[Description of the task]: Among the entries below, take the line with "[K02340; EC 2.7.7.7]" and the line with "Organism: Chryseoglobus sp.", and output them and every line between them exactly, with nothing else.

[Records provided]:
Pathway: DNA replication - Aurantiacibacter atlanticus
KEGG pathway ery03030
Organism: Aurantiacibacter atlanticus (Prokaryotes > Bacteria > Alphaproteobacteria > Aurantiacibacter)
Class: Genetic Information Processing > Replication and repair

Genes
* CP97_02090: DNA polymerase III subunit epsilon [K02342; EC 2.7.7.7]
* CP97_09255: DNA polymerase III subunit alpha [K02337; EC 2.7.7.7]
* CP97_08505: DNA polymerase III subunit gamma/tau [K02343; EC 2.7.7.7]
* CP97_10115: DNA polymerase III subunit delta' [K02341; EC 2.7.7.7]
* CP97_01475: DNA polymerase III delta subunit [K02340; EC 2.7.7.7]
* CP97_11430: DNA polymerase III, chi subunit [K02339; EC 2.7.7.7]
* CP97_07915: DNA polymerase III subunit beta [K02338; EC 2.7.7.7]
* CP97_04000: replicative DNA helicase [K02314; EC 5.6.2.3]
* CP97_10400: DNA primase [K02316; EC 2.7.7.101]
* CP97_05100: single-stranded DNA-binding protein [K03111]
* CP97_05150: single-stranded DNA-binding protein [K03111]
* CP97_00600: single-stranded DNA-binding protein [K03111]
* CP97_13380: single-stranded DNA-binding protein [K03111]
* CP97_15076: single stranded DNA-binding protein [K03111]
* CP97_14904: single-stranded DNA-binding protein [K03111]
* CP97_14944: single-stranded DNA-binding protein [K03111]
* CP97_12335: ribonuclease H [K03469; EC 3.1.26.4]
* CP97_10995: ribonuclease HII [K03470; EC 3.1.26.4]
* CP97_03335: DNA polymerase I [K02335; EC 2.7.7.7]
* CP97_07985: NAD-dependent DNA ligase LigA [K01972; EC 6.5.1.2]
Pathway: Valine, leucine and isoleucine degradation - Chryseoglobus sp. 28M-23
KEGG pathway chre00280
Organism: Chryseoglobus sp. 28M-23 (Prokaryotes > Bacteria > Actinomycetota > Microcella)
Only part of this genome's gene assignments is listed here.
Class: Metabolism > Amino acid metabolism

Reactions:
- L-Leucine <=> 4-Methyl-2-oxopentanoate. L-Leucine + 2-Oxoglutarate <=> 4-Methyl-2-oxopentanoate + L-Glutamate (R01090, EC 2.6.1.42). Catalysed by branched-chain amino acid aminotransferase: IE160_03640.
- 4-Methyl-2-oxopentanoate + Thiamin diphosphate => 3-Methyl-1-hydroxybutyl-ThPP. 4-Methyl-2-oxopentanoate + Thiamin diphosphate <=> 3-Methyl-1-hydroxybutyl-ThPP + CO2 (R07601, EC 1.2.4.4). Catalysed by 2-oxoisovalerate dehydrogenase E1 component subunit alpha: IE160_12280; 2-oxoisovalerate dehydrogenase E1 component subunit beta: IE160_12275.
- 3-Methyl-1-hydroxybutyl-ThPP + Enzyme N6-(lipoyl)lysine <=> [Dihydrolipoyllysine-residue (2-methylpropanoyl)transferase] S-(3-methylbutanoyl)dihydrolipoyllysine + Thiamin diphosphate (R07602, EC 1.2.4.4). Catalysed by 2-oxoisovalerate dehydrogenase E1 component subunit alpha: IE160_12280; 2-oxoisovalerate dehydrogenase E1 component subunit beta: IE160_12275.
- [Dihydrolipoyllysine-residue (2-methylpropanoyl)transferase] S-(3-methylbutanoyl)dihydrolipoyllysine => 3-Methylbutanoyl-CoA + Enzyme N6-(dihydrolipoyl)lysine. 3-Methylbutanoyl-CoA + Enzyme N6-(dihydrolipoyl)lysine <=> CoA + [Dihydrolipoyllysine-residue (2-methylpropanoyl)transferase] S-(3-methylbutanoyl)dihydrolipoyllysine (R04097, EC 2.3.1.168). Catalysed by 2-oxoisovalerate dehydrogenase E2 component (dihydrolipoyl transacylase): IE160_12270.
- Enzyme N6-(dihydrolipoyl)lysine => Enzyme N6-(lipoyl)lysine. Enzyme N6-(dihydrolipoyl)lysine + NAD+ <=> Enzyme N6-(lipoyl)lysine + NADH + H+ (R07618, EC 1.8.1.4). Catalysed by dihydrolipoyl dehydrogenase: lpdA (IE160_05715).
- Propanoyl-CoA => (S)-Methylmalonyl-CoA. ATP + Propanoyl-CoA + HCO3- <=> ADP + Orthophosphate + (S)-Methylmalonyl-CoA (R01859, EC 6.4.1.3). Catalysed by acetyl-CoA/propionyl-CoA/long-chain acyl-CoA carboxylase, biotin carboxylase, biotin carboxyl carrier protein: IE160_10155; propionyl-CoA/long-chain acyl-CoA carboxylase carboxyl transferase subunit: IE160_10120.
- L-Leucine <=> 4-Methyl-2-oxopentanoate. L-Leucine + H2O + NAD+ <=> 4-Methyl-2-oxopentanoate + Ammonia + NADH + H+ (R01088, EC 1.4.1.9). Catalysed by leucine dehydrogenase: IE160_02085.
- 3-Methyl-2-oxobutanoic acid + Thiamin diphosphate => 2-Methyl-1-hydroxypropyl-ThPP. 3-Methyl-2-oxobutanoic acid + Thiamin diphosphate <=> 2-Methyl-1-hydroxypropyl-ThPP + CO2 (R07599, EC 1.2.4.4). Catalysed by 2-oxoisovalerate dehydrogenase E1 component subunit alpha: IE160_12280; 2-oxoisovalerate dehydrogenase E1 component subunit beta: IE160_12275.
- 2-Methyl-1-hydroxypropyl-ThPP + Enzyme N6-(lipoyl)lysine <=> [Dihydrolipoyllysine-residue (2-methylpropanoyl)transferase] S-(2-methylpropanoyl)dihydrolipoyllysine + Thiamin diphosphate (R07600, EC 1.2.4.4). Catalysed by 2-oxoisovalerate dehydrogenase E1 component subunit alpha: IE160_12280; 2-oxoisovalerate dehydrogenase E1 component subunit beta: IE160_12275.
- (S)-3-Methyl-2-oxopentanoic acid + Thiamin diphosphate => 2-Methyl-1-hydroxybutyl-ThPP. (S)-3-Methyl-2-oxopentanoic acid + Thiamin diphosphate <=> 2-Methyl-1-hydroxybutyl-ThPP + CO2 (R07603, EC 1.2.4.4). Catalysed by 2-oxoisovalerate dehydrogenase E1 component subunit alpha: IE160_12280; 2-oxoisovalerate dehydrogenase E1 component subunit beta: IE160_12275.
- Enzyme N6-(lipoyl)lysine + 2-Methyl-1-hydroxybutyl-ThPP => [Dihydrolipoyllysine-residue (2-methylpropanoyl)transferase] S-(2-methylbutanoyl)dihydrolipoyllysine + Thiamin diphosphate. 2-Methyl-1-hydroxybutyl-ThPP + Enzyme N6-(lipoyl)lysine <=> [Dihydrolipoyllysine-residue (2-methylpropanoyl)transferase] S-(2-methylbutanoyl)dihydrolipoyllysine + Thiamin diphosphate (R07604, EC 1.2.4.4). Catalysed by 2-oxoisovalerate dehydrogenase E1 component subunit alpha: IE160_12280; 2-oxoisovalerate dehydrogenase E1 component subunit beta: IE160_12275.
- [Dihydrolipoyllysine-residue (2-methylpropanoyl)transferase] S-(2-methylbutanoyl)dihydrolipoyllysine => (S)-2-Methylbutanoyl-CoA + Enzyme N6-(dihydrolipoyl)lysine. (S)-2-Methylbutanoyl-CoA + Enzyme N6-(dihydrolipoyl)lysine <=> CoA + [Dihydrolipoyllysine-residue (2-methylpropanoyl)transferase] S-(2-methylbutanoyl)dihydrolipoyllysine (R03174, EC 2.3.1.168). Catalysed by 2-oxoisovalerate dehydrogenase E2 component (dihydrolipoyl transacylase): IE160_12270.
- (S)-2-Methylbutanoyl-CoA => 2-Methylbut-2-enoyl-CoA. (S)-2-Methylbutanoyl-CoA + Acceptor <=> 2-Methylbut-2-enoyl-CoA + Reduced acceptor (R03172, EC 1.3.8.1). Catalysed by butyryl-CoA dehydrogenase: IE160_04080.
- 2-Methylacetoacetyl-CoA => Propanoyl-CoA + Acetyl-CoA. Propanoyl-CoA + Acetyl-CoA <=> CoA + 2-Methylacetoacetyl-CoA (R00927, EC 2.3.1.16). Catalysed by acetyl-CoA acyltransferase: IE160_05815.
- Acetyl-CoA <=> Acetoacetyl-CoA. 2 Acetyl-CoA <=> CoA + Acetoacetyl-CoA (R00238, EC 2.3.1.16, 2.3.1.9). Catalysed by acetyl-CoA C-acetyltransferase: IE160_02610; acetyl-CoA acyltransferase: IE160_05815.
- [Dihydrolipoyllysine-residue (2-methylpropanoyl)transferase] S-(2-methylpropanoyl)dihydrolipoyllysine => 2-Methylpropanoyl-CoA + Enzyme N6-(dihydrolipoyl)lysine. 2-Methylpropanoyl-CoA + Enzyme N6-(dihydrolipoyl)lysine <=> CoA + [Dihydrolipoyllysine-residue (2-methylpropanoyl)transferase] S-(2-methylpropanoyl)dihydrolipoyllysine (R02662, EC 2.3.1.168). Catalysed by 2-oxoisovalerate dehydrogenase E2 component (dihydrolipoyl transacylase): IE160_12270.
- 2-Methylpropanoyl-CoA => 2-Methylprop-2-enoyl-CoA. 2-Methylpropanoyl-CoA + Acceptor <=> 2-Methylprop-2-enoyl-CoA + Reduced acceptor (R02661, EC 1.3.8.1). Catalysed by butyryl-CoA dehydrogenase: IE160_04080.
- (S)-Methylmalonate semialdehyde => Methylmalonate. (S)-Methylmalonate semialdehyde + NAD+ + H2O <=> Methylmalonate + NADH + H+ (R03869, EC 1.2.1.3). Catalysed by aldehyde dehydrogenase (NAD+): IE160_05240.
- Acetoacetate <=> Acetoacetyl-CoA. Succinyl-CoA + Acetoacetate <=> Succinate + Acetoacetyl-CoA (R00410, EC 2.8.3.5). Catalysed by 3-oxoacid CoA-transferase subunit A: IE160_02620; 3-oxoacid CoA-transferase subunit B: IE160_02615.
- L-Valine <=> 3-Methyl-2-oxobutanoic acid. L-Valine + 2-Oxoglutarate <=> 3-Methyl-2-oxobutanoic acid + L-Glutamate (R01214, EC 2.6.1.42). Catalysed by branched-chain amino acid aminotransferase: IE160_03640.
- L-Valine <=> 3-Methyl-2-oxobutanoic acid. L-Valine + H2O + NAD+ <=> 3-Methyl-2-oxobutanoic acid + Ammonia + NADH + H+ (R01434, EC 1.4.1.9). Catalysed by leucine dehydrogenase: IE160_02085.
- 2-Methyl-3-oxopropanoate => Propanoyl-CoA. 2-Methyl-3-oxopropanoate + CoA + NAD+ <=> Propanoyl-CoA + CO2 + NADH + H+ (R00922, EC 1.2.1.27). Catalysed by malonate-semialdehyde dehydrogenase (acetylating) / methylmalonate-semialdehyde dehydrogenase: IE160_03085.
- L-Isoleucine <=> (S)-3-Methyl-2-oxopentanoic acid. L-Isoleucine + 2-Oxoglutarate <=> (S)-3-Methyl-2-oxopentanoic acid + L-Glutamate (R02199, EC 2.6.1.42). Catalysed by branched-chain amino acid aminotransferase: IE160_03640.
- L-3-Aminoisobutanoate <=> (S)-Methylmalonate semialdehyde. L-3-Aminoisobutanoate + 2-Oxoglutarate <=> (S)-Methylmalonate semialdehyde + L-Glutamate (R04188, EC 2.6.1.22). Catalysed by 4-aminobutyrate aminotransferase / (S)-3-amino-2-methylpropionate transaminase / 5-aminovalerate transaminase: gabT (IE160_03880), gabT (IE160_04685).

[Output]:
* CP97_01475: DNA polymerase III delta subunit [K02340; EC 2.7.7.7]
* CP97_11430: DNA polymerase III, chi subunit [K02339; EC 2.7.7.7]
* CP97_07915: DNA polymerase III subunit beta [K02338; EC 2.7.7.7]
* CP97_04000: replicative DNA helicase [K02314; EC 5.6.2.3]
* CP97_10400: DNA primase [K02316; EC 2.7.7.101]
* CP97_05100: single-stranded DNA-binding protein [K03111]
* CP97_05150: single-stranded DNA-binding protein [K03111]
* CP97_00600: single-stranded DNA-binding protein [K03111]
* CP97_13380: single-stranded DNA-binding protein [K03111]
* CP97_15076: single stranded DNA-binding protein [K03111]
* CP97_14904: single-stranded DNA-binding protein [K03111]
* CP97_14944: single-stranded DNA-binding protein [K03111]
* CP97_12335: ribonuclease H [K03469; EC 3.1.26.4]
* CP97_10995: ribonuclease HII [K03470; EC 3.1.26.4]
* CP97_03335: DNA polymerase I [K02335; EC 2.7.7.7]
* CP97_07985: NAD-dependent DNA ligase LigA [K01972; EC 6.5.1.2]
Pathway: Valine, leucine and isoleucine degradation - Chryseoglobus sp. 28M-23
KEGG pathway chre00280
Organism: Chryseoglobus sp. 28M-23 (Prokaryotes > Bacteria > Actinomycetota > Microcella)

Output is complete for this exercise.